WHAT TO WORK ON
All lines in the material containing the word "NADPH" need to be copied.

LISTED RECORDS START

MNXR206878: reaction in the MetaNetX namespace

Reaction: diglyceride + Sm (D18:1/17:0), Sphingomyelin = N-acylsphingosine + Phosphatidylcholine
Not balanced or not checked.
Compounds:
- diglyceride (MNXM1560580; vmhM:dag_hs), C47H68O5, charge 0, SMILES CCC=CCC=CCC=CCC=CCC=CCC=CCCC(=O)OCC(CO)OC(=O)CCC=CCC=CCC=CCC=CCC=CCC=CCC
- Sm (D18:1/17:0), Sphingomyelin (MNXM1560750; vmhM:sphmyln18117_hs), C40H82N2O6P, charge 1, SMILES CCCCCCCCCCCCCC=CC(O)C(COP(=O)(O)OCC[N+](C)(C)C)N=C(O)CCCCCCCCCCCCCCCC
- N-acylsphingosine (MNXM1563937; vmhM:crm_hs), C19H36NO3*, charge 0, SMILES [*]C(=O)N[C@@H](CO)[C@H](O)/C=C/CCCCCCCCCCCCC
- Phosphatidylcholine (MNXM1564056; vmhM:pchol_hs), C10H18NO8P*2, charge 0, SMILES [*]C(=O)OCC(COP(=O)([O-])OCC[N+](C)(C)C)OC([*])=O

The same reaction in each source database:
- VMH SMS5: Phosphatidylcholine + N-acylsphingosine => diglyceride + Sm (D18:1/17:0), Sphingomyelin
dim (ZFIN:ZDB-GENE-070117-2019)
Organism: Danio rerio
Type: Gene Ontology causal activity model

Annotated activities:
- ZDB-GENE-070117-2019 acts causally upstream of or within developmental pigmentation [mutant phenotype: PMID 9007256]
cinnamyl-alcohol:NADP+ oxidoreductase
KEGG reaction R03054

[Equation]
Cinnamaldehyde + NADPH + H+ <=> Cinnamyl alcohol + NADP+

[Compounds]
  NADPH (C00005, C21H30N7O17P3)
  NADP+ (C00006, C21H29N7O17P3)
  H+ (C00080, H)
  Cinnamaldehyde (C00903, C9H8O)
  Cinnamyl alcohol (C02394, C9H10O)

[Substrate-product pairs]
  NADPH / NADP+ (RC00001)
  Cinnamaldehyde / Cinnamyl alcohol (RC00649)

[Enzymes]
  cinnamyl-alcohol dehydrogenase (EC 1.1.1.195)

[Cross-references]
  RHEA: 10395
Type: protein
Organism: Homo sapiens

Targets:
1. [this protein] up-regulates GHSR by binding. PMID 12161511
2. [this protein] up-regulates MRGPRX2 by binding. PMID 16111673
3. [this protein] up-regulates SSTR4 by binding. PMID 11011067

Regulator: CORT
Identifier: O00230
Protein name: Cortistatin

LISTED RECORDS END

WRITTEN ANSWER
Cinnamaldehyde + NADPH + H+ <=> Cinnamyl alcohol + NADP+
  NADPH (C00005, C21H30N7O17P3)
  NADPH / NADP+ (RC00001)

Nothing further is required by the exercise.